DATA:
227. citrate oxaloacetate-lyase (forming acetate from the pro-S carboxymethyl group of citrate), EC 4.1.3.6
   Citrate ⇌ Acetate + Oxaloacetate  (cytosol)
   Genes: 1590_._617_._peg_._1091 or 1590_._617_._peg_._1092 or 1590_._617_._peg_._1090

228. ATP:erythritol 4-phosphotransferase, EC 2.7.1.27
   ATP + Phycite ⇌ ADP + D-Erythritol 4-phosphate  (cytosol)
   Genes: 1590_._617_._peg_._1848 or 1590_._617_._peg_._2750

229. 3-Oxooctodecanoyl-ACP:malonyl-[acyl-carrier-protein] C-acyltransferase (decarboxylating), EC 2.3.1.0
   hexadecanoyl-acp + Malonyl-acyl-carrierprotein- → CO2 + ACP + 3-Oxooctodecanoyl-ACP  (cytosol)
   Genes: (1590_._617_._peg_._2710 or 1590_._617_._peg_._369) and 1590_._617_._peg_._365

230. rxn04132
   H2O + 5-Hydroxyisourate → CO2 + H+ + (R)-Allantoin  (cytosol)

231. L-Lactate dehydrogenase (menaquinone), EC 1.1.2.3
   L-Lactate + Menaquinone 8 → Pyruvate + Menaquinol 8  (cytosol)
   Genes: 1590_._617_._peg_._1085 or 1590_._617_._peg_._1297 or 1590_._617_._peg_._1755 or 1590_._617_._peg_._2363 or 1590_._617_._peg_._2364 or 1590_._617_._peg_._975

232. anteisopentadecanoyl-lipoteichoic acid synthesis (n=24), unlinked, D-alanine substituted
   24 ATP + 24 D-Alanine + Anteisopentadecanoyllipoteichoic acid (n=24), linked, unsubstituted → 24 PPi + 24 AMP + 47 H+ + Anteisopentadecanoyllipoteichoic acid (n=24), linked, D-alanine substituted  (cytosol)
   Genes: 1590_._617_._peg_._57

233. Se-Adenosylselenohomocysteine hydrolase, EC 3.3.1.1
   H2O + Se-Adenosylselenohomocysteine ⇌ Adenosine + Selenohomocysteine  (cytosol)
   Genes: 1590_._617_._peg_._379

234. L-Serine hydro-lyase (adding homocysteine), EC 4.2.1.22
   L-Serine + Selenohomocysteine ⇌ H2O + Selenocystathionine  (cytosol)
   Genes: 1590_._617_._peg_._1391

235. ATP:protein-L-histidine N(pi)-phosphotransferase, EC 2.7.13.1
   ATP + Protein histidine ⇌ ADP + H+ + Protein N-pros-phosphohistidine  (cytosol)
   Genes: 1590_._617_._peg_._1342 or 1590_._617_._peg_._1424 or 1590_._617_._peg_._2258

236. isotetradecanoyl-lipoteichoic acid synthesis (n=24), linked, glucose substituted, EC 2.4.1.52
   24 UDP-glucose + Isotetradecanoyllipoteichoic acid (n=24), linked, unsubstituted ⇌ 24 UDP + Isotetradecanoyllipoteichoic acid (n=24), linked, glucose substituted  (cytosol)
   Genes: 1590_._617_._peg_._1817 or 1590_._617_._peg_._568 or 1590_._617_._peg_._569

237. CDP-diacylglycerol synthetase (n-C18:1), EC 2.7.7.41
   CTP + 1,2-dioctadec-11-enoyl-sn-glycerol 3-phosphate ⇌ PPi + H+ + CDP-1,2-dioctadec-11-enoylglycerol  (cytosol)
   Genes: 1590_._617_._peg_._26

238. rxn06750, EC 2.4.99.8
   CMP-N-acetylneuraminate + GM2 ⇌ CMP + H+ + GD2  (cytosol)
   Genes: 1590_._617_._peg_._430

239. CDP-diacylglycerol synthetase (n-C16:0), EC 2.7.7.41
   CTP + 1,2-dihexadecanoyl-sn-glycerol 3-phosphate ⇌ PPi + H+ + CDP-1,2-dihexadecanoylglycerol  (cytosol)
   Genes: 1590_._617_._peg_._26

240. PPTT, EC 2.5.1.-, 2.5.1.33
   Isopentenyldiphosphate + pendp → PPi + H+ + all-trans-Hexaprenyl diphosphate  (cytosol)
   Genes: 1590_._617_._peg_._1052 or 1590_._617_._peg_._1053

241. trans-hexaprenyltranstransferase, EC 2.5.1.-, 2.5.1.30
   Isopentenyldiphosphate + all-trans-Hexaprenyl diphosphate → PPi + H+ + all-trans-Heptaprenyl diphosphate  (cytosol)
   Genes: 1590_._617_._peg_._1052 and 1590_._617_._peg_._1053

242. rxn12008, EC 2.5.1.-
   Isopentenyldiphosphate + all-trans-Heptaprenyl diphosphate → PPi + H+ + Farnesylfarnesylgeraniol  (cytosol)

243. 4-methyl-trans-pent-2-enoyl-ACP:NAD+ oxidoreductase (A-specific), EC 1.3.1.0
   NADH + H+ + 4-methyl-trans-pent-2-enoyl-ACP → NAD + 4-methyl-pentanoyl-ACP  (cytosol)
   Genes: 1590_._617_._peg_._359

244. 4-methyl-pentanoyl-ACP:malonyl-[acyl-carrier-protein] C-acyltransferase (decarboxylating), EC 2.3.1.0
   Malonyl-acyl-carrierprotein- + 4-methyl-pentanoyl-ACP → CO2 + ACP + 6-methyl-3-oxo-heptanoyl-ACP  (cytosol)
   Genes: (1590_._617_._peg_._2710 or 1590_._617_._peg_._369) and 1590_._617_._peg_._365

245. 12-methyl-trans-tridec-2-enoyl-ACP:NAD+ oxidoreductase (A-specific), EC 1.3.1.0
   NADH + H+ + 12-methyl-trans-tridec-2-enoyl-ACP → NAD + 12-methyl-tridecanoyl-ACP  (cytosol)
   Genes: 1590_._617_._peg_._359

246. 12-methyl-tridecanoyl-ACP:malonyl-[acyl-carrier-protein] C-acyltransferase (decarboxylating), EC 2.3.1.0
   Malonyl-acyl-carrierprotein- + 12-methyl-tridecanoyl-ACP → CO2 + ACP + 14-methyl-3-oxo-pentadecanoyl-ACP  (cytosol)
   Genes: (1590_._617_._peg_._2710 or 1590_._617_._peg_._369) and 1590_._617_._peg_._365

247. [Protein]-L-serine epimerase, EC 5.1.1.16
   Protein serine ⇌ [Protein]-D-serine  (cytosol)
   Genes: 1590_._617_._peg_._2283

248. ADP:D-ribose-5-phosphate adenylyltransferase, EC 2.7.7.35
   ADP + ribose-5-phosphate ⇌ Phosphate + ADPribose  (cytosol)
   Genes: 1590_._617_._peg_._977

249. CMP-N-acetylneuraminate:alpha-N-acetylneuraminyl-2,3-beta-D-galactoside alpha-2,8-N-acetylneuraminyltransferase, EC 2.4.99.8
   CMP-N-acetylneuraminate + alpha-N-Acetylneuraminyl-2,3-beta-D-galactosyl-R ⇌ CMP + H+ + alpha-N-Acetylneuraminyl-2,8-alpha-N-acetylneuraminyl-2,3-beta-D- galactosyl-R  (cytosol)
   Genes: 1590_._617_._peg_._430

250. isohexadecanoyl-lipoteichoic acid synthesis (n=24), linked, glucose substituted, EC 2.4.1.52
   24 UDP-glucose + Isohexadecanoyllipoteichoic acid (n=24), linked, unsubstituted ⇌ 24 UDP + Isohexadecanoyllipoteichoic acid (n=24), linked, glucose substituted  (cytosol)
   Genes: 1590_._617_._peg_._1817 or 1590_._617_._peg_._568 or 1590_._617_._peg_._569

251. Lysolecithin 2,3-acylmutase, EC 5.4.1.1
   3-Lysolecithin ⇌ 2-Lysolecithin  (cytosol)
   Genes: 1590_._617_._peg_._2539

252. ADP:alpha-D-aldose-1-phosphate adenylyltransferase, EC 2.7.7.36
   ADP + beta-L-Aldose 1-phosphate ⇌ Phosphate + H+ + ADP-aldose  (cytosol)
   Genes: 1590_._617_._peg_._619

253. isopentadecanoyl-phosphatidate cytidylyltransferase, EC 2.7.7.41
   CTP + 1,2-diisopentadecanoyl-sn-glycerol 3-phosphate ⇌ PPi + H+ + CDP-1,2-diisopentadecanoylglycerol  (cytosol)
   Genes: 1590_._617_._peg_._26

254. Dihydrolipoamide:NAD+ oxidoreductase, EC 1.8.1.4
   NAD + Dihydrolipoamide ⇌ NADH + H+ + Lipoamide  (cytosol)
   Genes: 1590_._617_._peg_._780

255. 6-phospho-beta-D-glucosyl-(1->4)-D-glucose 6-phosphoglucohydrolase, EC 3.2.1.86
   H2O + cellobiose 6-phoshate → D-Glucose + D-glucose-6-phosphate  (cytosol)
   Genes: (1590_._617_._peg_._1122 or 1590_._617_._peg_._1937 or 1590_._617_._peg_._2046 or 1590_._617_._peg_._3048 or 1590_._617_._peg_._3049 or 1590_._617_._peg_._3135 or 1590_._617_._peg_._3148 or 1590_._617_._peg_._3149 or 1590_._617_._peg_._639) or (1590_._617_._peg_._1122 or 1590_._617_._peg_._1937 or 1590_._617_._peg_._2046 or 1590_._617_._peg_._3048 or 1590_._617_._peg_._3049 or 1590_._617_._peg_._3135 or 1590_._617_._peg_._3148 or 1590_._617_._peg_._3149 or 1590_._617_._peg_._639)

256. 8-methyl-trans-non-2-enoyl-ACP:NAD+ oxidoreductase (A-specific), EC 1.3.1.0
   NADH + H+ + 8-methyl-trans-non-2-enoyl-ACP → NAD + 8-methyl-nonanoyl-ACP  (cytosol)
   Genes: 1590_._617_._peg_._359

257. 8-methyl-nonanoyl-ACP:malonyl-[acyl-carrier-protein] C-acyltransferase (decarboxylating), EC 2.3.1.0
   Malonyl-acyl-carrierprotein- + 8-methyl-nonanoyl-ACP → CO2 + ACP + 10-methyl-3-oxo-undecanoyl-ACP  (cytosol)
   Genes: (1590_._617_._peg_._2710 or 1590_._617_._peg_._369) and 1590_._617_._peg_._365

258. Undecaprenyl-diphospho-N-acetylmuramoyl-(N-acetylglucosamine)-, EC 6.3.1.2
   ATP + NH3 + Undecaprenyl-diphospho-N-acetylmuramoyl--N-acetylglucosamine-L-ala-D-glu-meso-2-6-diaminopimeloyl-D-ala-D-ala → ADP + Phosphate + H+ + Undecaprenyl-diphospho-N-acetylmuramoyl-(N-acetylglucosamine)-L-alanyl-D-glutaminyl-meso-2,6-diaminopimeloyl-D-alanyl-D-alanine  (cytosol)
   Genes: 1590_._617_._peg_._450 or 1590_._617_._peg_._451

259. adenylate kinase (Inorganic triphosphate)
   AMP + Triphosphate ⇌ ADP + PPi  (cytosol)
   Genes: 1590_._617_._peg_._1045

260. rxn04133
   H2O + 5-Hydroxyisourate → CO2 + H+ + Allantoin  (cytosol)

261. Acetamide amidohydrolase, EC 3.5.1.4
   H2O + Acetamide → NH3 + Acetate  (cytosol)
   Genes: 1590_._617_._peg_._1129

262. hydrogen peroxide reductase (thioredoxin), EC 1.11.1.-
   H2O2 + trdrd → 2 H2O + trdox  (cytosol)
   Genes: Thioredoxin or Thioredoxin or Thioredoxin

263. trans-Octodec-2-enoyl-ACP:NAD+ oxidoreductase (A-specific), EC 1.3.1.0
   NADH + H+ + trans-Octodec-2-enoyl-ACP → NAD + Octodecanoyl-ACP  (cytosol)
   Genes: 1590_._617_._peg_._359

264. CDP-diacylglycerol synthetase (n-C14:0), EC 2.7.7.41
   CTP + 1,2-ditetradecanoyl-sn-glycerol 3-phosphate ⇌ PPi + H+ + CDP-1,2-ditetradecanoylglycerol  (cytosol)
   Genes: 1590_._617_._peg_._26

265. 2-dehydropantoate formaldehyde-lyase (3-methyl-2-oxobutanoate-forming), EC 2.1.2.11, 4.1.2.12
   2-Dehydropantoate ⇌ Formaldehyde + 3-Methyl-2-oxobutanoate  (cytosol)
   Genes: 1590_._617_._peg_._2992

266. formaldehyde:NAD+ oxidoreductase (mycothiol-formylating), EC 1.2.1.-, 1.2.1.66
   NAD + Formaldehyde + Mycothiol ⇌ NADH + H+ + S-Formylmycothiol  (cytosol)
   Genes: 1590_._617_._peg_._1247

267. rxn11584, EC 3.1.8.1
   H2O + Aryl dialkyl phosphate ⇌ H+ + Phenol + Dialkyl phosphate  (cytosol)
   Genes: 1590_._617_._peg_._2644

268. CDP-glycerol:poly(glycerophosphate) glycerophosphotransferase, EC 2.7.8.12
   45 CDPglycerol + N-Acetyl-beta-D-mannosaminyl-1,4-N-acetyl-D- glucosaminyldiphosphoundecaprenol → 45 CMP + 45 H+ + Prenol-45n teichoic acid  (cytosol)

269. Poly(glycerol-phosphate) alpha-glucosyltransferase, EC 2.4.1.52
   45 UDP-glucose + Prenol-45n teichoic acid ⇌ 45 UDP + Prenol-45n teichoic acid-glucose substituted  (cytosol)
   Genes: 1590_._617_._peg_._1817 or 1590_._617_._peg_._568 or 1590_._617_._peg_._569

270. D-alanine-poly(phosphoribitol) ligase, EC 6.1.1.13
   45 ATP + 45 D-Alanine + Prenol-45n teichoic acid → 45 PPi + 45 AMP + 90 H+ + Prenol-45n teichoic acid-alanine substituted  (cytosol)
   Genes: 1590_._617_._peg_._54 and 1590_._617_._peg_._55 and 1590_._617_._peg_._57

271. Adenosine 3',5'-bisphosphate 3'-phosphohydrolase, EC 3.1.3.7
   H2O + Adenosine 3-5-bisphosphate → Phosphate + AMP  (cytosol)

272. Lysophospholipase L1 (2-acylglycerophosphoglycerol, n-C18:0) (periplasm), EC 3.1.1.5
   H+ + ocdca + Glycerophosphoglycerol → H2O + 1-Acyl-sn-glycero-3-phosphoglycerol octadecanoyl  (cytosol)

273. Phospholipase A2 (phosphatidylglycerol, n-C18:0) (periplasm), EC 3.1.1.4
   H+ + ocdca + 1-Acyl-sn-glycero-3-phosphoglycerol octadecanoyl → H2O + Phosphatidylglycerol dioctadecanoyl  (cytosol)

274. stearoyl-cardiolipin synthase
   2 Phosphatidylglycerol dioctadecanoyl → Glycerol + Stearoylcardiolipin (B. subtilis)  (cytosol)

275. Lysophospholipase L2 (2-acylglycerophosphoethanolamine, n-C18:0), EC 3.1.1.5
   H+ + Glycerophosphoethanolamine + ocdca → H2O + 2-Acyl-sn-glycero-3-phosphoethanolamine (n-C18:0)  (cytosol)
---
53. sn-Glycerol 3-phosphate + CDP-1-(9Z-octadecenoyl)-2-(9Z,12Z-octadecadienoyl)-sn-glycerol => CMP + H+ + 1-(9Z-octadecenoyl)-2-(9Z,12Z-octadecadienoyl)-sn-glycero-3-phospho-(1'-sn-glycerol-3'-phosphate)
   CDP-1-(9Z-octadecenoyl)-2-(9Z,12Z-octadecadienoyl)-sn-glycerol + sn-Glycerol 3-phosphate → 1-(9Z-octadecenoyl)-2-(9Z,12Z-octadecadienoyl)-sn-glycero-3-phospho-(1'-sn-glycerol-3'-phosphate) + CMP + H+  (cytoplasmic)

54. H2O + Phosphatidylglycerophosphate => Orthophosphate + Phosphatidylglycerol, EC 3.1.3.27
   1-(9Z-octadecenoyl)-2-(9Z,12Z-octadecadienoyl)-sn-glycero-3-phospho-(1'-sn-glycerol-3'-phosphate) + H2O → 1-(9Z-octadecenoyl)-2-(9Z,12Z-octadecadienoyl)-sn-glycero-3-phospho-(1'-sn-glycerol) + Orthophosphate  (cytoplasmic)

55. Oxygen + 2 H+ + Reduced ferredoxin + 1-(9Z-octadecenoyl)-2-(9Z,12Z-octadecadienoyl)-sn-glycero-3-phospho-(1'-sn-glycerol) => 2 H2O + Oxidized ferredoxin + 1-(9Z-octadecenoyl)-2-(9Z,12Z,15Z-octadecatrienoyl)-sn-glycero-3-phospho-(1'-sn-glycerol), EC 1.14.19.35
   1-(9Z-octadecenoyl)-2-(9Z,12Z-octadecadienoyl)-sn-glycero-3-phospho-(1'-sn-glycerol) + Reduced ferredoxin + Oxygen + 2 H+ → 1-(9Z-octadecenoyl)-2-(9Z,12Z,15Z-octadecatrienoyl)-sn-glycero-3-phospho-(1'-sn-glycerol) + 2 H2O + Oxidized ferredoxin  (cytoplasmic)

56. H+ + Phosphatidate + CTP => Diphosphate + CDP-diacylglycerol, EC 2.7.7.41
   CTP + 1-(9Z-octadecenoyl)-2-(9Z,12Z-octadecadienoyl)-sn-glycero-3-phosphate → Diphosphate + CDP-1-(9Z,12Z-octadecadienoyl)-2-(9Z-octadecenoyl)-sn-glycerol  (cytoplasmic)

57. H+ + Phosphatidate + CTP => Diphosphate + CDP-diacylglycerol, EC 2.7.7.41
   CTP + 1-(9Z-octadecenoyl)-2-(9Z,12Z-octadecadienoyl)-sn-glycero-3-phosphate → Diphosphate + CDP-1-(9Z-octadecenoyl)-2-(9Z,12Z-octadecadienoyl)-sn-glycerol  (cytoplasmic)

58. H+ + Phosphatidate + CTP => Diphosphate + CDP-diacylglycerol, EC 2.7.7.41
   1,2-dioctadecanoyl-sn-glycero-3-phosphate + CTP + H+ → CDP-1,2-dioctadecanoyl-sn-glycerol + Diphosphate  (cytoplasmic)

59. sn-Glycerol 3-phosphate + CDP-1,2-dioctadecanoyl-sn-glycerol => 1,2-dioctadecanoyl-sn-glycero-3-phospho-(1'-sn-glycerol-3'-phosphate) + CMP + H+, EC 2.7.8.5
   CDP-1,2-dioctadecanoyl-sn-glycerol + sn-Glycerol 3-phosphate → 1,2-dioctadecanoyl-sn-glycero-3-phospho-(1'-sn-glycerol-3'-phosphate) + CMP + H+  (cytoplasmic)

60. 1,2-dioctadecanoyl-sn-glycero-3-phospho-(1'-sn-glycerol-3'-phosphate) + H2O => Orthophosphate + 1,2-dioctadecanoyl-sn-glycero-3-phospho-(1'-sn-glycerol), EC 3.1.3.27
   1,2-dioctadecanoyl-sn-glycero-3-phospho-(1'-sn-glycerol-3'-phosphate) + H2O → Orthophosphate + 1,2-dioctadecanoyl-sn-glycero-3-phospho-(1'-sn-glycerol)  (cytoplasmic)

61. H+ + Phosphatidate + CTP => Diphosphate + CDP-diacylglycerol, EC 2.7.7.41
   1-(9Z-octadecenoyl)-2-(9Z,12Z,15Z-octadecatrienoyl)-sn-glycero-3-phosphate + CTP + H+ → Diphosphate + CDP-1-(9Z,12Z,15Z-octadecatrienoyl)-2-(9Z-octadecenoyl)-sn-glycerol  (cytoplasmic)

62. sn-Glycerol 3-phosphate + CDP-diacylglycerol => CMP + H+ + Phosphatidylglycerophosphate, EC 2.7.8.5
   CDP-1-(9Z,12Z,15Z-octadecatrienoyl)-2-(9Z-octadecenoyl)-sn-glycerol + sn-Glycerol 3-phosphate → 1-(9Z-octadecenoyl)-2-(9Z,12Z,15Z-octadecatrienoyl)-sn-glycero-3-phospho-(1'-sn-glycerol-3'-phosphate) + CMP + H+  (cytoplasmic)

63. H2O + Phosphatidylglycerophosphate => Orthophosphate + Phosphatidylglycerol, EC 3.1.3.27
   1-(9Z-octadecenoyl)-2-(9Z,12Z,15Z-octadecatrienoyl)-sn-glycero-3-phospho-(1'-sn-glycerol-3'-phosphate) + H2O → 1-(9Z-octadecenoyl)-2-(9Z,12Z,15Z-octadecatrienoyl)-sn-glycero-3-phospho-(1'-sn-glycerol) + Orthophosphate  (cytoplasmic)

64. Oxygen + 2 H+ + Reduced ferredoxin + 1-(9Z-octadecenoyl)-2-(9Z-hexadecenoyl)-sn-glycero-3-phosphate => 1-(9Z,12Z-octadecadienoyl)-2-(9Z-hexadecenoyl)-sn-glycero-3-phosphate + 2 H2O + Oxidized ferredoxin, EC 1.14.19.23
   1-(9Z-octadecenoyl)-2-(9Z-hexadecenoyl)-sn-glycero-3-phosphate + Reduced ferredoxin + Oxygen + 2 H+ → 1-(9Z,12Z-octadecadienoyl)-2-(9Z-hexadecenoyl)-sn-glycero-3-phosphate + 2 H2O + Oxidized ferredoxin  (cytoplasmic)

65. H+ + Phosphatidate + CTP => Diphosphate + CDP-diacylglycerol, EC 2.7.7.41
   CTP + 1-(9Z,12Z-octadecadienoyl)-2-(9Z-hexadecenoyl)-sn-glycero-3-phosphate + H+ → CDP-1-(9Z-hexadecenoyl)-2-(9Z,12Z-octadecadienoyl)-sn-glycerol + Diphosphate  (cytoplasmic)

WORK ORDER: Go through the material above and output exactly the lines from the one containing "L-Lactate + Menaquinone" through the one containing "232. anteisopentadecanoyl-lipoteichoic acid".

FINISHED TASK:
   L-Lactate + Menaquinone 8 → Pyruvate + Menaquinol 8  (cytosol)
   Genes: 1590_._617_._peg_._1085 or 1590_._617_._peg_._1297 or 1590_._617_._peg_._1755 or 1590_._617_._peg_._2363 or 1590_._617_._peg_._2364 or 1590_._617_._peg_._975

232. anteisopentadecanoyl-lipoteichoic acid synthesis (n=24), unlinked, D-alanine substituted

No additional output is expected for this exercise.